Go through the data below and return each line where the string "induced" appears.
┌──
- [bisphenol S co-treated with Tretinoin] results in decreased expression of SPNS1 mRNA (PMID 30951980)
- [mono-(2-ethylhexyl)phthalate co-treated with Tretinoin] results in decreased expression of SPOCD1 mRNA (PMID 36189433)
- [mono-(2-ethylhexyl)phthalate co-treated with Tretinoin] results in increased expression of SPON2 mRNA (PMID 36189433)
- [bisphenol A co-treated with Tretinoin] results in decreased expression of SPP1 mRNA (PMID 30951980)
- [bisphenol F co-treated with Tretinoin] results in decreased expression of SPP1 mRNA (PMID 30951980)
- [mono-(2-ethylhexyl)phthalate co-treated with Tretinoin] results in increased expression of SPRY4 mRNA (PMID 36189433)
- [mono-(2-ethylhexyl)phthalate co-treated with Tretinoin] results in decreased expression of SPSB1 mRNA (PMID 36189433)
- [mono-(2-ethylhexyl)phthalate co-treated with Tretinoin] results in decreased expression of SPTA1 mRNA (PMID 36189433)
- [mono-(2-ethylhexyl)phthalate co-treated with Tretinoin] results in decreased expression of SPTBN5 mRNA (PMID 36189433)
- AGN 193109 inhibits the reaction [Tretinoin results in increased expression of SREBF1 mRNA] (PMID 16505366)
- [bisphenol A co-treated with Tretinoin] results in decreased expression of SRGN mRNA (PMID 30951980)
- [bisphenol F co-treated with Tretinoin] results in decreased expression of SRGN mRNA (PMID 30951980)
- [mono-(2-ethylhexyl)phthalate co-treated with Tretinoin] results in decreased expression of SSPO mRNA (PMID 36189433)
- [mono-(2-ethylhexyl)phthalate co-treated with Tretinoin] results in decreased expression of SSTR3 mRNA (PMID 36189433)
- [bisphenol A co-treated with Tretinoin] results in decreased expression of ST14 mRNA (PMID 30951980)
- [bisphenol F co-treated with Tretinoin] results in decreased expression of ST14 mRNA (PMID 30951980)
- [bisphenol S co-treated with Tretinoin] results in decreased expression of ST14 mRNA (PMID 30951980)
- [mono-(2-ethylhexyl)phthalate co-treated with Tretinoin] results in increased expression of ST6GALNAC3 mRNA (PMID 36189433)
- 3,3'-dichlorobiphenyl affects the reaction [Tretinoin affects the expression of ST8SIA5 mRNA] (PMID 34627992)
- [mono-(2-ethylhexyl)phthalate co-treated with Tretinoin] results in decreased expression of ST8SIA5 mRNA (PMID 36189433)
- [mono-(2-ethylhexyl)phthalate co-treated with Tretinoin] results in increased expression of ST8SIA6 mRNA (PMID 36189433)
- [mono-(2-ethylhexyl)phthalate co-treated with Tretinoin] results in increased expression of STAC2 mRNA (PMID 36189433)
- U 0126 inhibits the reaction [Tretinoin affects the localization of STAT3 protein] (PMID 17026715)
- [mono-(2-ethylhexyl)phthalate co-treated with Tretinoin] results in decreased expression of STC2 mRNA (PMID 36189433)
- [mono-(2-ethylhexyl)phthalate co-treated with Tretinoin] results in decreased expression of STEAP4 mRNA (PMID 36189433)
- [mono-(2-ethylhexyl)phthalate co-treated with Tretinoin] results in increased expression of STIM1 mRNA (PMID 36189433)
- [mono-(2-ethylhexyl)phthalate co-treated with Tretinoin] results in decreased expression of STK32A mRNA (PMID 36189433)
- [mono-(2-ethylhexyl)phthalate co-treated with Tretinoin] results in increased expression of STK32C mRNA (PMID 36189433)
Equation: 3',3'-c-di-AMP + H2O = 5'-O-phosphonoadenylyl-(3'->5')-adenosine + H(+)
Participants:
- 3',3'-c-di-AMP [cyclic di-AMP(2−)]: CHEBI:71500; formula C20H22N10O12P2, charge -2; SMILES Nc1ncnc2c1ncn2[C@@H]1O[C@@H]2COP(=O)([O-])O[C@H]3[C@@H](O)[C@H](n4cnc5c(N)ncnc54)O[C@@H]3COP(=O)([O-])O[C@H]2[C@H]1O
- H2O [water]: CHEBI:15377; formula H2O, charge 0; SMILES O
- 5'-O-phosphonoadenylyl-(3'->5')-adenosine [pApA(3−)]: CHEBI:138171; formula C20H23N10O13P2, charge -3; SMILES Nc1ncnc2c1ncn2[C@@H]1O[C@H](COP(=O)([O-])O[C@H]2[C@@H](O)[C@H](n3cnc4c(N)ncnc43)O[C@@H]2COP(=O)([O-])[O-])[C@@H](O)[C@H]1O
- H(+) [hydron]: CHEBI:15378; formula H, charge 1; SMILES [H+]
Reaction SMILES (left to right): NC1=NC=NC2=C1/N=C\N2[C@@H]1O[C@@H]2COP(=O)([O-])O[C@H]3[C@@H](O)[C@H](N4/C=N\C5=C4N=CN=C5N)O[C@@H]3COP(=O)([O-])O[C@H]2[C@H]1O.[H]O[H]>>NC1=C2/N=C\N([C@@H]3O[C@H](COP(=O)([O-])O[C@H]4[C@@H](O)[C@H](N5/C=N\C6=C(N)N=CN=C65)O[C@@H]4COP(=O)([O-])[O-])[C@@H](O)[C@H]3O)C2=NC=N1.[H+]
Status: approved, chemically balanced.

Enzymes curated in Swiss-Prot (5 proteins, 3 organisms):
- Bacillus subtilis (strain 168): gdpP (P37484; experimental; PMID:19901023); pgpH (P46344; by similarity)
- Listeria monocytogenes serotype 1/2a (strain 10403S): pdeA (A0A0H3GCG4); pgpH (A0A0H3GGY3; experimental; PMID:25583510)
- Geobacillus thermodenitrificans (strain NG80-2): gdpP (A4ITV2; by similarity)

Literature: PMID:27834680, PMID:19901023, PMID:25583510, PMID:24013631, PMID:21986827, PMID:23716572, PMID:21909268

Enzyme classification: EC 3.1.4.59, cyclic-di-AMP phosphodiesterase
Gene Ontology function: GO:0106409 cyclic-di-AMP phosphodiesterase activity
Cross-references: MetaCyc RXN-19814
Rhea entry RHEA:54420.
Anti-autophagic and anti-apoptotic pathway activated in human DCs by P
Disruption of Immune Homeostasis in Human Dendritic Cells via Regulation of Autophagy and Apoptosis by Porphyromonas gingivalis. Mohamed M. Meghil, et al. Front Immunol. 2019;10:2286. PMC6769118, F9

Anti-autophagic and anti-apoptotic pathway activated in human DCs by P. gingivalis and its fimbria proteins. Targeting the receptor DC-SIGN on human DCs by P. gingivalis Mfa1 fimbria results in the activation of Akt, which phosphorylates and inactivates FOXO1 resulting in anti-apoptotic DCs phenotype, thereby extending the lifespan of host DCs. The activation of Akt results also in activation of Akt/mTOR signaling axis, which inhibits antimicrobial autophagic machinery in human DCs, resulting in survival of intracellular P. gingivalis.

Candidate Homo sapiens genes, from OCR of the figure and alias matching: TLR1, TLR2, ULK1, ATG13
Organism: Homo sapiens
Source: PhosphoSitePlus regulatory sites

Modified sites with a known effect (3):
- Y65 phosphorylation: YEKSDGVyTGLSTRN | domain ITAM | function: molecular association, regulation; phosphorylation | protein binding: Syk (induced) | PMID 27630214; 38359047
- S69 phosphorylation: DGVYTGLsTRNQETY | domain ITAM | function: molecular association, regulation | protein binding: Syk (disrupted) | PMID 27630214
- Y76 phosphorylation: STRNQETyETLKHEK | domain ITAM | function: molecular association, regulation | protein binding: Syk (induced) | PMID 38359047

Protein: FCER1G (Fc epsilon receptor Ig)
Protein type: Membrane protein, integral; Receptor, misc.
UniProt: P30273
- IL-21 [T cell - B cell border]: symbol species_62; initial 0; UniProt Q9HBE4 IL21
- ea86e [T cell - B cell border]: symbol species_63; initial 0
- CD18 [comp_3]: symbol species_64; initial 0; Ensembl ENSG00000160255
- ETS1 [T cell - B cell border]: symbol species_65; initial 0; Ensembl ENSG00000134954. DN2 B cells and aNAV B cells express the lowest amounts of ETS1. ETS1 inhibits PC differentiation. Deficiency of ETS1 may cause extrafollicular accumulation of autoreactive plasma cells.
- PRDM1 [T cell - B cell border]: symbol species_66; initial 0; Ensembl ENSG00000057657
- NEAT1 [T cell - B cell border]: symbol species_67; initial 0; Ensembl ENSG00000245532
- Compl. C4-A [Follicle ]: symbol species_68; initial 0; UniProt P0C0L4 C4A
- IL-21 [default]: symbol species_69; initial 0; UniProt Q9HBE4 IL21
- PTCRA [comp_3]: symbol species_70; initial 0; Ensembl ENSG00000171611. Pre T-cell antigen receptor alpha, pT-alpha, pTa (pT-alpha-TCR)
- BCR [comp_3]: symbol species_71; initial 0; Ensembl ENSG00000186716
- AID [T cell - B cell border]: symbol species_72; initial 0; UniProt Q9GZX7 AICDA. activation-induced cytidine deaminase (AID) - enzyme required for both SHM and isotype switching. AID is expressed and active in non-GC proliferating B cells.
- N [Dendritic 
cell]: symbol species_73; initial 0; UniProt P0DTC9 N. Nucleocapsid protein, N
- FcRL5 [comp_3]: symbol species_74; initial 0; Ensembl ENSG00000143297
- SAP
 [comp_3]: symbol species_75; initial 0
- Somatic Hypermutation  [T cell - B cell border]: symbol species_76; initial 0
- plasma cell [T cell - B cell border]: symbol species_77; initial 0. extrafollicular IgM-secreting plasmablast
- IL-21 [comp_3]: symbol species_78; initial 0; UniProt Q9HBE4 IL21. IL-21 promotes both EF and GC responses and is therefore considered to be a stimulator of B cell response.
- MFGE8 [Follicle ]: symbol species_79; initial 0; Ensembl ENSG00000140545. Mfge8 or FDC-M1
- CD22 [T cell - B cell border]: symbol species_80; initial 0; Ensembl ENSG00000012124
- Memory B 
cell [T cell - B cell border]: symbol species_81; initial 0. long-lived memory B cell. IgG-expressing memory B cells rapidly generate antibody-secreting plasmablasts, whereas IgM-expressing memory B cells initiate a secondary germinal centre reaction.
- CXCL12 [T cell - B cell border]: symbol species_82; initial 0; Ensembl ENSG00000107562. CXCL12 is expressed in the medullary cords of the lymph nodes and in the bone marrow.
- CR1 [default]: symbol species_83; initial 0; Ensembl ENSG00000203710. CR1 (CD35)
- IGHV4-34 [default]: symbol species_84; initial 0; Ensembl ENSG00000211956
- CD80 [default]: symbol species_85; initial 0; Ensembl ENSG00000121594
- TLR4 [T cell - B cell border]: symbol species_86; initial 0; Ensembl ENSG00000136869
- CXCR5 [comp_3]: symbol species_87; initial 0; Ensembl ENSG00000160683. the chemokine receptor CXCR5 is increasingly expressed upon follicle entry via the CXCL13 gradient.
- IL-4 [default]: symbol species_88; initial 0; Ensembl ENSG00000113520
- Follicular 
dendritic cell [Follicle ]: symbol species_89; initial 0. Follicular dendritic cells are a major reservoir for antigen, crucial for the formation of germinal centers. They are the major source of the B cell attractant CXCL13). In addition, they are the source of B cell activating factor (BAFF) and the cytokines IL-6 and IL-10, which modulate the differentiation of B cells and T follicular helper cells within the germinal center.
- CRP [T cell - B cell border]: symbol species_90; initial 0; Ensembl ENSG00000132693. C-reactive protein (CRP), an acute phase reactant in the IL-6 pathway commonly used as a biomarker of COVID-19 severity.
- CCR7 [Extrafollicular area]: symbol species_91; initial 0; Ensembl ENSG00000126353. Increased expression of the CCR7 receptor indicates the interaction of B cells with the antigens. In B cells that lack CCR7, antigen engagement fails to cause movement to the T zone. CCR7 interacts with the chemokines CCL19 and CCL21.
- CD40 [Follicle ]: symbol species_92; initial 0; Ensembl ENSG00000101017
- Compl. C3 [Follicle ]: symbol species_93; initial 0; UniProt P01024 C3. Complement C3
- STAT5A [comp_3]: symbol species_94; initial 0; Ensembl ENSG00000126561
- IGHV4-34 [comp_3]: symbol species_95; initial 0; Ensembl ENSG00000211956
- MHCII [comp_3]: symbol species_96; initial 0
- cca67 [Follicle ]: symbol species_97; initial 0
- CXCL13 [comp_3]: symbol species_98; initial 0
- CD1d [comp_3]: symbol species_99; initial 0; UniProt P15813 CD1D. Antigen-presenting glycoprotein CD1d
- Class switch recombination
 [T cell - B cell border]: symbol species_100; initial 0
- Tfh cell [Follicle ]: symbol species_101; initial 0. Early TFH cells become germinal centre TFH cells by entering a Bcl-6 dependent genetic modifcation.
- IL6  [comp_3]: symbol species_102; initial 0; UniProt Q75MH2
- TLR7 [T cell - B cell border]: symbol species_103; initial 0; Ensembl ENSG00000196664
- IL-6 [Follicle ]: symbol species_104; initial 0; Ensembl ENSG00000136244. IL-6 mainly promotes differentiation of antigen-specific B cells to plasmablasts.
- ZEB2 [T cell - B cell border]: symbol species_105; initial 0; Ensembl ENSG00000169554. ZEB2 is a transcription factor that is highly expressed in DN2 cells and aNAV cells. ZEB2 cooperatively acts with T-bet to promote effector differentiation and inhibit memory differentiation in cytotoxic T cells.
Apolipoprotein C-III (gene APOC3, UniProt P19035, BMDBP01618)

Organism: Bos taurus
Type: enzyme
General function: Involved in lipid binding
Specific function: Component of triglyceride-rich very low density lipoproteins (VLDL) and high density lipoproteins (HDL) in plasma. Plays a multifaceted role in triglyceride homeostasis. Intracellularly, promotes hepatic very low density lipoprotein 1 (VLDL1) assembly and secretion; extracellularly, attenuates hydrolysis and clearance of triglyceride-rich lipoproteins (TRLs). Impairs the lipolysis of TRLs by inhibiting lipoprotein lipase and the hepatic uptake of TRLs by remnant receptors. Formed of several curved helices connected via semiflexible hinges, so that it can wrap tightly around the curved micelle surface and easily adapt to the different diameters of its natural binding partners.

Associated metabolites
D-Galactose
└──
→ **RESULT OF THIS EXERCISE**:
- Y65 phosphorylation: YEKSDGVyTGLSTRN | domain ITAM | function: molecular association, regulation; phosphorylation | protein binding: Syk (induced) | PMID 27630214; 38359047
- Y76 phosphorylation: STRNQETyETLKHEK | domain ITAM | function: molecular association, regulation | protein binding: Syk (induced) | PMID 38359047
- AID [T cell - B cell border]: symbol species_72; initial 0; UniProt Q9GZX7 AICDA. activation-induced cytidine deaminase (AID) - enzyme required for both SHM and isotype switching. AID is expressed and active in non-GC proliferating B cells.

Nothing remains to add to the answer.